═══ Data provided ═══

Left side:
- (3R)-hydroxy-(8Z,11Z,14Z)-eicosatrienoyl-CoA [(3R,8Z,11Z,14Z)-3-hydroxyicosatrienoyl-CoA(4−)]: CHEBI:76411; formula C41H64N7O18P3S, charge -4; SMILES CCCCC/C=C\C/C=C\C/C=C\CCCC[C@@H](O)CC(=O)SCCNC(=O)CCNC(=O)[C@H](O)C(C)(C)COP(=O)([O-])OP(=O)([O-])OC[C@H]1O[C@@H](n2cnc3c(N)ncnc32)[C@H](O)[C@@H]1OP(=O)([O-])[O-]
Right side:
- (2E,8Z,11Z,14Z)-eicosatetraenoyl-CoA [(2E,8Z,11Z,14Z)-icosatetraenoyl-CoA(4−)]: CHEBI:76412; formula C41H62N7O17P3S, charge -4; SMILES CCCCC/C=C\C/C=C\C/C=C\CCCC/C=C/C(=O)SCCNC(=O)CCNC(=O)[C@H](O)C(C)(C)COP(=O)([O-])OP(=O)([O-])OC[C@H]1O[C@@H](n2cnc3c(N)ncnc32)[C@H](O)[C@@H]1OP(=O)([O-])[O-]
- H2O [water]: CHEBI:15377; formula H2O, charge 0; SMILES O
Reaction SMILES (left to right): CCCCC/C=C\C/C=C\C/C=C\CCCC[C@@H](O)CC(=O)SCCNC(=O)CCNC(=O)[C@H](O)C(C)(C)COP(=O)([O-])OP(=O)([O-])OC[C@H]1O[C@@H](N2C=NC3=C2N=CN=C3N)[C@H](O)[C@@H]1OP(=O)([O-])[O-]>>CCCCC/C=C\C/C=C\C/C=C\CCCC/C=C/C(=O)SCCNC(=O)CCNC(=O)[C@H](O)C(C)(C)COP(=O)([O-])OP(=O)([O-])OC[C@H]1O[C@@H](N2C=NC3=C2N=CN=C3N)[C@H](O)[C@@H]1OP(=O)([O-])[O-].[H]O[H]
Status: approved, chemically balanced.

Enzymes curated in Swiss-Prot (3 proteins, 3 organisms):
- Homo sapiens (Human): HSD17B4, Peroxisomal multifunctional enzyme type 2 (P51659; physiological direction right-to-left; curator inference; PMID:15060085)
- Mus musculus (Mouse): Hsd17b4, Peroxisomal multifunctional enzyme type 2 (P51660; physiological direction right-to-left; by similarity)
- Rattus norvegicus (Rat): Hsd17b4, Peroxisomal multifunctional enzyme type 2 (P97852; physiological direction right-to-left; by similarity)

Literature: PMID:18554506, PMID:3426550

These participants make up RHEA:39315: (3R)-hydroxy-(8Z,11Z,14Z)-eicosatrienoyl-CoA = (2E,8Z,11Z,14Z)-eicosatetraenoyl-CoA + H2O
Gene Ontology function: GO:0080023 (2E)-enoyl-CoA hydratase activity
Specific form of: a long-chain (3R)-hydroxyacyl-CoA = a long-chain (2E)-enoyl-CoA + H2O (RHEA:78931)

═══

*About this exercise:* Retype, exactly as written, each line from the one that has "- Rattus norvegicus" to the bottom of the entries above, and include both of those lines.

*Reply:*
- Rattus norvegicus (Rat): Hsd17b4, Peroxisomal multifunctional enzyme type 2 (P97852; physiological direction right-to-left; by similarity)

Literature: PMID:18554506, PMID:3426550

These participants make up RHEA:39315: (3R)-hydroxy-(8Z,11Z,14Z)-eicosatrienoyl-CoA = (2E,8Z,11Z,14Z)-eicosatetraenoyl-CoA + H2O
Gene Ontology function: GO:0080023 (2E)-enoyl-CoA hydratase activity
Specific form of: a long-chain (3R)-hydroxyacyl-CoA = a long-chain (2E)-enoyl-CoA + H2O (RHEA:78931)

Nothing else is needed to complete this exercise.